認定調書の破棄報道
昨年末から今年初めにかけて報道された「年金機構職員が医師の判定結果を破棄していたのではないか」という問題について、
厚生労働省は『障害年金における認定調書の取扱いについて(令和8年4月30日)』を公表しました。
今回の資料では、実態調査の結果と、今後の改善策がまとめられています。
報道の詳しい内容は、過去記事で紹介しています。
認定調書は本当に「破棄」されていたのか
調査の結果、次の点が確認されています。
- 記載ミスや内容の不備がある場合には、再審査が行われていた
- その過程で不要となった認定調書は、一定期間保管後に廃棄されていた
- 別の認定医に依頼し直す主な理由は、審査期間(3か月)を守るため
つまり、意図的に結論を変えるための操作というよりも、業務上の運用の中で行われていた対応とされています。
なぜ「別の認定医」に依頼することが起きていたのか
背景には、現場の負担の大きさがあります。
- 審査期間(3か月)の遵守が強く求められている
- 認定医は非常勤が多く、スケジュール調整が難しい
- カルテ照会などの確認作業(疑義照会)が増えている
こうした事情から、やむを得ず別の認定医に依頼するケースがあったとされています。
認定プロセスの課題(特に精神の障害)
精神の障害については、数値で割り切れない「総合評価」が中心となるため、
- 判断の幅が広い
- 医師ごとの判断に差が出やすい
といった特徴があります。
そのため、より客観性・公平性を高める仕組みづくりが課題とされています。
今後の主な改善策
今回の公表では、次のような見直しが示されています。
①手続きの透明化
- 原則として同じ認定医に確認する
- 別の認定医に変更する場合でも
→複数の医師で審査
→当初の認定調書は保存(廃棄しない)
②審査期間の見直し
- 通常は3か月
- 複数回の審査が必要な場合は
→ 4か月に延長
③公平性・客観性の強化
④職場環境の改善
- 上司と部下の連携強化
- 研修や人事異動の活性化
- 認定医とのやり取りを個人任せにしない体制へ
⑤第三者によるチェック
- 社会保障審議会によるモニタリングを導入
- 継続的に状況を確認していく仕組みを整備
まとめ
今回の調査から見えてきたのは、
- 手続きのルールが必ずしも明確ではなかったこと
- 審査現場が時間的に余裕のない状況にあったこと
- とくに精神の障害では、判断が難しくなりやすいこと
といった、審査の仕組みそのものに関わる、根本的な課題です。
今後は、「複数の医師による審査」「記録の保存」「手続きの明確化」といった方向で見直しが進められることになります。

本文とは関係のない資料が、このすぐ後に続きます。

# Cardiolipin Biosynthesis CL(20:2(11Z,14Z)/14:0/22:5(7Z,10Z,13Z,16Z,19Z)/22:5(4Z,7Z,10Z,13Z,16Z)) (SMP0298635)

Organism: Mus musculus
Category: Metabolite Pathway / Metabolic

## Description
Cardiolipin (CL) is an important component of the inner mitochondrial membrane where it constitutes about 20% of the total lipid composition. It is essential for the optimal function of numerous enzymes that are involved in mitochondrial energy metabolism (Wikipedia). Cardiolipin biosynthesis occurs mainly in the mitochondria, but there also exists an alternative synthesis route for CDP-diacylglycerol that takes place in the endoplasmic reticulum. This second route may supplement this pathway. All membrane-localized enzymes are coloured dark green in the image. First, dihydroxyacetone phosphate (or glycerone phosphate) from glycolysis is used by the cytosolic enzyme glycerol-3-phosphate dehydrogenase [NAD(+)] to synthesize sn-glycerol 3-phosphate. Second, the mitochondrial outer membrane enzyme glycerol-3-phosphate acyltransferase esterifies an acyl-group to the sn-1 position of sn-glycerol 3-phosphate to form 1-acyl-sn-glycerol 3-phosphate (lysophosphatidic acid or LPA). Third, the enzyme 1-acyl-sn-glycerol-3-phosphate acyltransferase converts LPA into phosphatidic acid (PA or 1,2-diacyl-sn-glycerol 3-phosphate) by esterifying an acyl-group to the sn-2 position of the glycerol backbone. PA is then transferred to the inner mitochondrial membrane to continue cardiolipin synthesis. Fourth, magnesium-dependent phosphatidate cytidylyltransferase catalyzes the conversion of PA into CDP-diacylglycerol. Fifth, CDP-diacylglycerol--glycerol-3-phosphate 3-phosphatidyltransferase synthesizes phosphatidylglycerophosphate (PGP). Sixth, phosphatidylglycerophosphatase and protein-tyrosine phosphatase dephosphorylates PGP to form phosphatidylglycerol (PG). Last, cardiolipin synthase catalyzes the synthesis of cardiolipin by transferring a phosphatidyl group from a second CDP-diacylglycerol to PG. It requires a divalent metal cation cofactor.

## Reactions among these elements
1. Dihydroxyacetone phosphate + NADH => Glycerol 3-phosphate + NAD; enzyme: Glycerol-3-phosphate dehydrogenase [NAD(+)], cytoplasmic (Gpd1)
2. Eicosadienoyl-CoA + Glycerol 3-phosphate => Coenzyme A + LysoPA(20:2(11Z,14Z)/0:0); enzyme: Glycerol-3-phosphate acyltransferase (Gpam)

## Proteins
Glycerol-3-phosphate dehydrogenase [NAD(+)], cytoplasmic (Gpd1, P13707); Glycerol-3-phosphate dehydrogenase [NAD(+)], cytoplasmic (Gpd1, Q5DTS5); 1-Acyl-sn-glycerol-3-phosphate acyltransferase epsilon (Agpat5, Q9D1E8); 1-acyl-sn-glycerol-3-phosphate acyltransferase epsilon (Agpat5, Q8CGN6); Phosphatidate cytidylyltransferase 2 (Cds2, Q99L43); Phosphatidate cytidylyltransferase 2 (Cds2, Q6NSU1); CDP-diacylglycerol--glycerol-3-phosphate 3-phosphatidyltransferase, mitochondrial (Pgs1, Q8BHF7); CDP-diacylglycerol--glycerol-3-phosphate 3-phosphatidyltransferase, mitochondrial (Pgs1, Q8R4R7); Phosphatidylglycerophosphatase and protein-tyrosine phosphatase 1 (Ptpmt1, Q66GT5); Phosphatidylglycerophosphatase and protein-tyrosine phosphatase 1 (Ptpmt1, Q9D622); Glycerol-3-phosphate acyltransferase; Cardiolipin synthase

## Genes in the diagram
Gpam, Crls1

## Metabolites
CDP-DG(22:5(7Z,10Z,13Z,16Z,19Z)/22:5(4Z,7Z,10Z,13Z,16Z)); Coenzyme A; Cytidine monophosphate; Cytidine triphosphate; Dihydroxyacetone phosphate; Eicosadienoyl-CoA; Glycerol 3-phosphate; Hydrogen Ion; LysoPA(20:2(11Z,14Z)/0:0); NAD; NADH; PA(20:2(11Z,14Z)/14:0); PG(16:0/16:0); Phosphate; Pyrophosphate; Tetradecanoyl-CoA ; Water

## References
PMID 3027100, PMID 3755721, PMID 3015943, PMID 1721057, PMID 16682971, PMID 16141072
Beta-alanine metabolism in Helicobacter pylori Hp H 24
Subsystem of AGORA2 Helicobacter pylori Hp H 24, a genome-scale metabolic model of Helicobacter pylori Hp H 24, version 2.01. It holds 3 reactions and 4 genes.
Reactions are grouped by the subsystem they have in other AGORA2 strains.

- 4-Aminobutanal + H2O + NAD+ => 4-Aminobutanoate + 2 H+ + NADH in the cytoplasm. Aminobutyraldehyde Dehydrogenase (EC 1.2.1.-, 1.2.1.19, 1.2.1.3), encoded by DV44_RS09230 or WP_000860875.1. Rhea 19108; KEGG R02549; MetaNetX MNXR95191.
- L-aspartate + H+ => beta-alanine + CO2 in the cytoplasm. Aspartate 1-Decarboxylase (EC 4.1.1.11, 4.1.1.15), encoded by 992039.3.228.peg. Rhea 19500; KEGG R00489; MetaNetX MNXR96077.
- Anserine + H2O <=> 3-Methylhistidine + beta-alanine in the cytoplasm. beta-Alanyl-N(pai)-methyl-L-histidine hydrolase, encoded by DV44_RS05325.

Genes: DV44_RS09230, WP_000860875.1, 992039.3.228.peg, DV44_RS05325
Model Exported from COBRA Toolbox (hongzhonglu/yeast_GEM_multi_omics_analysis): Folate biosynthesis
Organism: Saccharomyces cerevisiae S288C
10 reactions and 9 genes.

1. 4-amino-4-deoxychorismate synthase (r_0066)
   chorismate + L-glutamine => 4-amino-4-deoxychorismate + L-glutamate  (cytoplasm)
   Genes: ABZ1 [YNR033W]

2. 4-aminobenzoate synthase (r_0067)
   4-amino-4-deoxychorismate => 4-aminobenzoate + H+ + pyruvate  (cytoplasm)
   Genes: ABZ2 [YMR289W]

3. dihydrofolate synthase (r_0346)
   7,8-dihydropteroate + ATP + L-glutamate => ADP + dihydrofolic acid + H+ + phosphate  (cytoplasm)
   Genes: FOL3 [YMR113W]
   Note: MetaNetX ID curated (PR #220)

4. dihydrofolate reductase (r_0344)
   dihydrofolic acid + H+ + NADPH => NADP(+) + THF  (cytoplasm)
   Genes: DFR1 [YOR236W]

5. tetrahydrofolate:L-glutamate gamma-ligase (ADP-forming) (r_1031)
   ATP + L-glutamate + THF <=> 5,6,7,8-tetrahydrofolyl-L-glutamic acid + ADP + H+ + phosphate  (cytoplasm)
   Genes: RMA1 [YKL132C] or MET7 [YOR241W]
   Note: MetaNetX ID curated (PR #220)

6. dihydroneopterin aldolase (r_0347)
   7,8-dihydroneopterin => 2-amino-6-(hydroxymethyl)-7,8-dihydropteridin-4-ol + glycolaldehyde  (cytoplasm)
   Genes: FOL1 [YNL256W]

7. dihydropteroate synthase (r_0350)
   2-amino-6-(hydroxymethyl)-7,8-dihydropteridin-4-ol + 4-aminobenzoate => 7,8-dihydropteroate + H2O  (cytoplasm)
   Genes: FOL1 [YNL256W]
   Note: MetaNetX ID curated (PR #220)

8. GTP cyclohydrolase I (r_0524)
   GTP + H2O => 7,8-dihydroneopterin 3'-triphosphate + formate + H+  (cytoplasm)
   Genes: FOL2 [YGR267C]

9. dihydroneopterin triphosphate pyrophosphatase (r_1744)
   7,8-dihydroneopterin 3'-triphosphate + H2O => 7,8-dihydroneopterin 3'-phosphate + diphosphate + H+  (cytoplasm)

10. dihydroneopterin monophosphate dephosphorylase (r_0348)
   7,8-dihydroneopterin 3'-phosphate + H2O => 7,8-dihydroneopterin + phosphate  (cytoplasm)
   Genes: GET3 [YDL100C]
   Note: MetaNetX ID curated (PR #220)

Genes: ABZ1, ABZ2, DFR1, FOL3, FOL1, GET3, FOL2, RMA1, MET7
KBase model GCF_000213255.1: Vitamin B6 metabolism
Organism: Mahella australiensis 50-1 BON
4 reactions and 5 genes.
The model file names no subsystems; reactions are grouped by the subsystem or pathway that their identifiers have in BiGG, VMH, KEGG or MetaCyc.

1. D-erythrose 4-phosphate:NAD+ oxidoreductase (rxn01331_c0), EC 1.2.1.72
   H2O + NAD + D-Erythrose4-phosphate → NADH + 2 H+ + 4-Phosphoerythronate  (cytosol)
   Genes: MAHAU_RS07390

2. NAD-dependent threonine 4-phosphate dehydrogenase (rxn03951_c0), EC 1.1.1.262
   NAD + 4-(Phosphonooxy)-threonine ⇌ NADH + H+ + 2-Amino-3-oxo-4-phosphonooxybutyrate  (cytosol)
   Genes: MAHAU_RS00200

3. O-Phospho-4-hydroxy-L-threonine phospho-lyase (adding water) (rxn03446_c0), EC 4.2.3.1
   H2O + 4-(Phosphonooxy)-threonine → Phosphate + 4-Hydroxy-L-threonine  (cytosol)
   Genes: MAHAU_RS03480

4. Pyridoxal 5-phosphate synthase (rxn05144_c0)
   L-Glutamine + Glyceraldehyde3-phosphate + D-Ribulose5-phosphate → 3 H2O + Phosphate + Pyridoxal phosphate + L-Glutamate + H+  (cytosol)
   Genes: MAHAU_RS11230 or MAHAU_RS11225
Biosynthesis of vancomycin group antibiotics
1. rxn04480 (rxn04480_c)
   dTDP 1-ester with (6R)-5,6-dihydro-4-hydroxy-6-methyl-5-oxo-2H-pyran + Pyridoxamine phosphate <=> Pyridoxal phosphate + dTDP-3-amino-2,3,6-trideoxy-D-threo-hexopyranos-4-ulose  (cytosol)
   Genes: sgr:SGR_631
2. rxn04476 (rxn04476_c)
   dTDP-3-amino-2,3,6-trideoxy-D-threo-hexopyranos-4-ulose + S-Adenosyl-L-methionine => dTDP-3-amino-2,3,6-trideoxy-C-methyl-D-erythro-hexopyranos-4-ulose + S-Adenosyl-homocysteine + H+  (cytosol)
   Genes: ahm:TL08_05820

Phenylpropanoid biosynthesis
1. S-Adenosyl-L-Methionine:Caffeoyl-Coa 3-O-Methyltransferase (rxn33703_c), EC 2.1.1.104
   5-Hydroxyferuloyl-CoA + S-Adenosyl-L-methionine <=> Sinapoyl-CoA + S-Adenosyl-homocysteine + H+  (cytosol)
   Genes: rca:Rcas_1933 or tco:Theco_1395
2. Beta-D-Glucosyl-2-Coumarinate Glucohydrolase (rxn33569_c), EC 3.2.1.21
   beta-D-Glucosyl-2-coumarinate + H2O <=> 2-Coumarinate + beta-D-Glucose  (cytosol)
   Genes: mfol:DXT68_14260 or lxy:O159_27230 or mtu:Rv0186

D-Alanine metabolism
1. ALAR (rxn38030_c), EC 5.1.1.1
   L-Alanine <=> D-Alanine  (cytosol)
   Genes: cbq:AL705_02610 or rrs:RoseRS_2559 or mtu:Rv3423c
2. ALAALAr (rxn38070_c), EC 6.3.2.4
   ATP + 2 D-Alanine => ADP + Phosphate + H+ + Ala-Ala  (cytosol)
   Genes: mtu:Rv2981c or mbg:BN140_1773

Polyketide sugar unit biosynthesis
1. dTDP-4-amino-4,6-dideoxy-D-glucose:2-oxoglutarate aminotransferase (rxn01999_c), EC 2.6.1.33
   dTDP-4-amino-4,6-dideoxy-D-glucose + 2-Oxoglutarate <=> L-Glutamate + dTDP-4-oxo-6-deoxy-D-glucose  (cytosol)
   Genes: ahi:VU14_07300
2. Dtdp-3-Amino-3,4,6-Trideoxy-D-Glucose:2-Oxoglutarate Aminotransferase (rxn04288_c), EC 2.6.1.-
   dTDP-3-oxo-4,6-dideoxy-D-glucose + L-Glutamate <=> dTDP-3-amino-3,4,6-trideoxy-D-glucose + 2-Oxoglutarate  (cytosol)
   Genes: sgr:SGR_631

Synthesis and degradation of ketone bodies
1. Succinyl-Coa:Acetoacetate Coa-Transferase (rxn00290_c), EC 2.8.3.5
   Acetoacetate + Succinyl-CoA <=> Succinate + Acetoacetyl-CoA  (cytosol)
   Genes: mtu:Rv2504c or mtu:Rv2503c
2. Acetoacetate Carboxy-Lyase (Acetone-Forming) (rxn00995_c), EC 4.1.1.4
   H+ + Acetoacetate => Acetone + CO2  (cytosol)
   Genes: acy:Anacy_5651

staurosporine biosynthesis
1. S-adenosyl-L-methionine:3'-demethylstaurosporine O-methyltransferase (rxn04010_c), EC 2.1.1.139
   3'-Demethylstaurosporine + S-Adenosyl-L-methionine <=> Staurosporine + S-Adenosyl-homocysteine + H+  (cytosol)
   Genes: saq:Sare_2332

sulfide oxidation III (persulfide dioxygenase)
1. S-sulfanylglutathione:oxygen oxidoreductase (rxn14050_c), EC 1.13.11.18
   S-Sulfanylglutathione + H2O + O2 => GSH + H+ + Sulfite  (cytosol)
   Genes: acid:CBP33_02545

citrate lyase activation
1. Atp:3'-Dephospho-Coa 5-Triphosphoribosyltransferase (rxn09320_c), EC 2.4.2.52, 2.7.8.25
   ATP + Dephospho-CoA <=> 2'-(5''-triphosphoribosyl)-3'-dephospho-CoA + Adenine  (cytosol)
   Genes: auh:AWM75_07060

glycine betaine biosynthesis IV (from glycine)
1. S-adenosyl-L-methionine:N,N-dimethylglycine N-methyltransferase (rxn05011_c), EC 2.1.1.-, 2.1.1.157, 2.1.1.161
   BET + S-Adenosyl-homocysteine + H+ => Dimethylglycine + S-Adenosyl-L-methionine  (cytosol)
   Genes: syw:SYNW1913 or synr:KR49_11735

Carbon fixation pathways in prokaryotes
1. Propanoyl-Coa:Nadp+ 2-Oxidoreductase, Nucleus (rxn35427_c), EC 1.3.1.-, 1.3.1.84
   NADP + Propionyl-CoA <=> NADPH + H+ + Acrylyl-CoA  (cytosol)
   Genes: sur:STAUR_8160

beta-alanine biosynthesis II
1. Propionate--Coa Ligase (rxn28089_c), EC 6.2.1.1, 6.2.1.17
   ATP + CoA + Propionate => PPi + AMP + H+ + Propionyl-CoA  (cytosol)
   Genes: mtu:Rv3667 or lok:Loa_02491

nylon-6 oligomer degradation
1. N-(6-Aminohexanoyl)-6-aminohexanoate amidohydrolase (rxn00044_c), EC 3.5.1.46
   N-(6-Aminohexanoyl)-6-aminohexanoate + H2O <=> 2 Epsilcapramine  (cytosol)
   Genes: ag:BAA05087

Lipoic acid metabolism
1. octanoyl-[acp]:protein N6-octanoyltransferase (rxn07580_c), EC 2.3.1.181
   Apoprotein + Octanoyl-ACP <=> Protein N6-(octanoyl)lysine + H+ + ACP  (cytosol)
   Genes: mtu:Rv2217

bile acid 7alpha-dehydroxylation
1. 7alpha,12alpha-dihydroxy-3-oxochol-4-enoate hydro-lyase (rxn05066_c), EC 4.2.1.106
   7alpha,12alpha-Dihydroxy-3-oxochol-4-enoate => 12alpha-Hydroxy-3-oxochola-4,6-dienoate + H2O  (cytosol)
   Genes: ag:AAC45413

flaviolin dimer and mompain biosynthesis
1. flaviolin,NADPH:oxygen oxidoreductase (rxn14083_c), EC 1.14.21.7
   2 Flaviolin + NADPH + O2 + H+ => 3,8'-Biflaviolin + 2 H2O + NADP  (cytosol)
   Genes: strd:NI25_04195
2. flaviolin,NADPH:oxygen oxidoreductase (rxn14013_c), EC 1.14.21.7
   2 Flaviolin + NADPH + O2 + H+ => 3,3'-Biflaviolin + 2 H2O + NADP  (cytosol)
   Genes: strd:NI25_04195

Polycyclic aromatic hydrocarbon degradation
1. rxn07608 (rxn07608_c), EC 1.13.-.-
   2,3-Dihydroxy-2'-carboxybiphenyl + O2 => 2-Hydroxy-6-oxo-6-(2-carboxyphenyl)-hexa-2,4-dienoate + H+  (cytosol)
   Genes: ag:BAC75997
2. Phthalate,NADH:oxygen oxidoreductase (4,5-hydroxylating) (rxn02593_c), EC 1.14.12.7
   Phthalate + NADH + O2 + H+ => Phthalate-4,5-cis-dihydrodiol + NAD  (cytosol)
   Genes: ceh:CEW89_13890

Biosynthesis of siderophore group nonribosomal peptides
1. Isochorismate Pyruvate-Lyase (Salicylate-Forming) (rxn04454_c), EC 4.2.99.21
   Isochorismate => SALC + Pyruvate  (cytosol)
   Genes: mtu:Rv2386c or amr:AM1_2333

terpentecin biosynthesis
1. Terpentedienyl-Diphosphate Lyase (Decyclizing) (rxn16560_c), EC 5.5.1.15
   Geranylgeranyl diphosphate => (2E)-3-methyl-5-[(1R,2R,4aS,8aS)-1,2,4a,5-tetramethyl-1,2,3,4,4a,7,8,8a-octahydronaphthalen-1-yl]pent-2-en-1-yl diphosphate  (cytosol)
   Genes: ag:BAB39206

Nitrotoluene degradation
1. acetyl-CoA:2,4-diamino-6-nitrotoluene N-acetyltransferase (rxn07826_c), EC 2.3.1.5
   2,4-Diamino-6-nitrotoluene + Acetyl-CoA => 4-Acetamido-2-amino-6-nitrotoluene + CoA  (cytosol)
   Genes: mtu:Rv3566c

Tetracycline biosynthesis
1. 6-methylpretetramide,NADPH:oxygen oxidoreductase (4-hydroxylating) (rxn14053_c), EC 1.14.-.-, 1.14.13.232
   6-Methylpretetramide + NADPH + O2 + H+ => 4-Hydroxy-6-methylpretetramide + H2O + NADP  (cytosol)
   Genes: ag:AAZ78329

Phosphonate and phosphinate metabolism
1. N-acetyldemethylphosphinothricin:L-alanine:L-alanine ligase(AMP-forming) (rxn13979_c)
   N-Adpt + H2O + 3 ATP + 2 L-Alanine <=> N-Acetyldemethylphosphinothricin tripeptide + 3 PPi + 3 AMP + 6 H+  (cytosol)
   Genes: ag:CAJ14037

iron reduction and absorption
1. RXN-9458.ce (rxn25583_c)
   2 Fe2+ [extracellular] <=> 2 Fe2+ [cytosol]

oleoresin monoterpene volatiles biosynthesis
1. (-)-Beta-Phellandrene Synthase (rxn24055_c), EC 4.2.3.52
   Geranyldiphosphate => (-)-beta-Phellandrene + PPi + H+  (cytosol)

poly(ribitol phosphate) wall teichoic acid biosynthesis I (B. subtilis)
1. Udp-N-Acetyl-D-Mannosamine:N-Acetyl-Beta-D-Glucosaminyldiphosphoundecaprenol Beta-1,4-N-Acetylmannosaminyltransferase (rxn03852_c), EC 2.4.1.187
   UDP-N-acetyl-D-mannosamine + Undecaprenyl diphospho N-acetyl-glucosamine <=> N-Acetyl-beta-D-mannosaminyl-1,4-N-acetyl-D- glucosaminyldiphosphoundecaprenol + UDP  (cytosol)

L-lysine biosynthesis I
1. L-Aspartate-4-Semialdehyde Hydro-Lyase (Adding Pyruvate And Cyclizing) (rxn01644_c), EC 4.2.1.52
   Pyruvate + L-Aspartate4-semialdehyde => Dihydrodipicolinate + 2 H2O + H+  (cytosol)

今回の調査は第三者機関によるものではなく厚生労働省が主体となって実施されたものであり、公表内容には一定の配慮がなされていると考えられますが、現時点としては現実的な着地点といえるでしょう。
重要なのは、こうした取り組みが実際に機能し、障害年金の審査がより透明で公平なものへと改善されていくかどうかです。今後の運用状況についても、引き続き注目していきたいところです。